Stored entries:
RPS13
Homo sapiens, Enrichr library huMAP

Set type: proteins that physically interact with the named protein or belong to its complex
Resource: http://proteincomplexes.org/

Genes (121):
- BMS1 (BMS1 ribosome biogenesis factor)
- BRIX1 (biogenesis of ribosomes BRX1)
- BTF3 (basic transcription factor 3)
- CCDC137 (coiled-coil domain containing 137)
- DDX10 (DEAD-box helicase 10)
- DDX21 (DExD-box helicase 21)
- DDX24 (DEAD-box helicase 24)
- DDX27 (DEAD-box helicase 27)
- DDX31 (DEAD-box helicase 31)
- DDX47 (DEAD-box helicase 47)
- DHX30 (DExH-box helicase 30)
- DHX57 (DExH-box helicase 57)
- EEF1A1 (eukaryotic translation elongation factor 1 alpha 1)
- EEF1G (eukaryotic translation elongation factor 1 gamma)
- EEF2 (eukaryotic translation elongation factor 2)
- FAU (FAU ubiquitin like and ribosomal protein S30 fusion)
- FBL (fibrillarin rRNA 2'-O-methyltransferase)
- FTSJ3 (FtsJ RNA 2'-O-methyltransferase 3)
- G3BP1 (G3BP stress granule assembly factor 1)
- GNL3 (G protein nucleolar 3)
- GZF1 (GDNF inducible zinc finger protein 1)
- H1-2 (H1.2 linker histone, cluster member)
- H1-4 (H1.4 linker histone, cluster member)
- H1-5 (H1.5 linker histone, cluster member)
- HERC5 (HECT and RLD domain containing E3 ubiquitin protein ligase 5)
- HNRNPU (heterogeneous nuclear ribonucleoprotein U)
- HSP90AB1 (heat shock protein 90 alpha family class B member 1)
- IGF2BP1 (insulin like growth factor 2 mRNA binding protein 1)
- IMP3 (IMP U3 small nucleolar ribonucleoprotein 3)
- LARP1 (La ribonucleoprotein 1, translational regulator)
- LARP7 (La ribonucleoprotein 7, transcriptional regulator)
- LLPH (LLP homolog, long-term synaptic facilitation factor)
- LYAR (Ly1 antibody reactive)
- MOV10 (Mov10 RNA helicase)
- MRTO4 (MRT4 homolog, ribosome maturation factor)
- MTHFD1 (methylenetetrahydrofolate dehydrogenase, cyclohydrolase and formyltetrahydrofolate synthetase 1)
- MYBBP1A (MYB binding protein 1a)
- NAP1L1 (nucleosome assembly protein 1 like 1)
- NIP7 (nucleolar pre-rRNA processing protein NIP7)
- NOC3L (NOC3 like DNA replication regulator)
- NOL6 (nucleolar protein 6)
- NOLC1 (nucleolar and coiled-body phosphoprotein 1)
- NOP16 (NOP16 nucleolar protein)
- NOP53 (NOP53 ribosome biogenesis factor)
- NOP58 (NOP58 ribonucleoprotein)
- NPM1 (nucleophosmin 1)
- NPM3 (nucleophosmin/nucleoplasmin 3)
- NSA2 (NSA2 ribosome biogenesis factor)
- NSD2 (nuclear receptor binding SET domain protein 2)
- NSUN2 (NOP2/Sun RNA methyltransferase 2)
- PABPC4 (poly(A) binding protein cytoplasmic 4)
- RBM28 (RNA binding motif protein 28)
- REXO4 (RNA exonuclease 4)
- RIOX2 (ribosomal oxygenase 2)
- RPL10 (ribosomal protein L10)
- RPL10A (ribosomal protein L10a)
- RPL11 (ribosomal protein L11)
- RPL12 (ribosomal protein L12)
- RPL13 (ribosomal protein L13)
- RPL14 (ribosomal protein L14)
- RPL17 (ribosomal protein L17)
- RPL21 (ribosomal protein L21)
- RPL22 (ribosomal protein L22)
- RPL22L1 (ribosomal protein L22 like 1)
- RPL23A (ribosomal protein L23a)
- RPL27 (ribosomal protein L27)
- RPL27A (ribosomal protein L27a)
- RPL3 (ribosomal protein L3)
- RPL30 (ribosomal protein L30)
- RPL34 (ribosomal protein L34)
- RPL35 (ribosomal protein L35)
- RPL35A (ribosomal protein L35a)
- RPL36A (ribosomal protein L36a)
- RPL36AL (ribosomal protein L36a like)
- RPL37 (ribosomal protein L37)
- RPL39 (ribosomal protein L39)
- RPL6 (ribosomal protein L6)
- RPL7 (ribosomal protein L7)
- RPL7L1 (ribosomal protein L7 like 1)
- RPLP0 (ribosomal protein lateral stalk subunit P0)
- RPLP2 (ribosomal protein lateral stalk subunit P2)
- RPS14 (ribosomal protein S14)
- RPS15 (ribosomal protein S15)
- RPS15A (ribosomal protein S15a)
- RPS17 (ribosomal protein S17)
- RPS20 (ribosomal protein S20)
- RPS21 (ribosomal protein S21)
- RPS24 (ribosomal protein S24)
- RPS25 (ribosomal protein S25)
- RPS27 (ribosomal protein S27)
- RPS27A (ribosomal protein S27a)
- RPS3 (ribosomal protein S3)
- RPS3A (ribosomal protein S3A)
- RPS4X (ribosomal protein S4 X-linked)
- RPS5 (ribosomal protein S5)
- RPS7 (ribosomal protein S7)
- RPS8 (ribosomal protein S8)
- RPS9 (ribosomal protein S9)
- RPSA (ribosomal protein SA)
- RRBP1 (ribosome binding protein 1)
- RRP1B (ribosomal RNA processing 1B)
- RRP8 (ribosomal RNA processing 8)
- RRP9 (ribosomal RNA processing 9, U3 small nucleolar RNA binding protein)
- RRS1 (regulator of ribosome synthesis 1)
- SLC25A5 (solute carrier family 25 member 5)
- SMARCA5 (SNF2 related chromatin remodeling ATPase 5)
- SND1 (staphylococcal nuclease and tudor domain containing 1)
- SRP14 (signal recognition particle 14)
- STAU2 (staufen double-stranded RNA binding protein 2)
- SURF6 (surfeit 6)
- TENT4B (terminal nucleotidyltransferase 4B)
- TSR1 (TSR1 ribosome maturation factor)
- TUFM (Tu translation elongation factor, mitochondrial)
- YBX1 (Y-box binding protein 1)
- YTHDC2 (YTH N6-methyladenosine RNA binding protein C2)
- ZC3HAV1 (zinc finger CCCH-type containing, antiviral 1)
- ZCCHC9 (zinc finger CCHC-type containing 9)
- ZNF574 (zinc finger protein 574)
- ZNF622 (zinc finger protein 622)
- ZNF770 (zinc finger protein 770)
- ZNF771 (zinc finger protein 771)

AIM OF THE TASK: Find each line in the data above with the word "histone", then copy it.

RESULT BELOW:
- H1-2 (H1.2 linker histone, cluster member)
- H1-4 (H1.4 linker histone, cluster member)
- H1-5 (H1.5 linker histone, cluster member)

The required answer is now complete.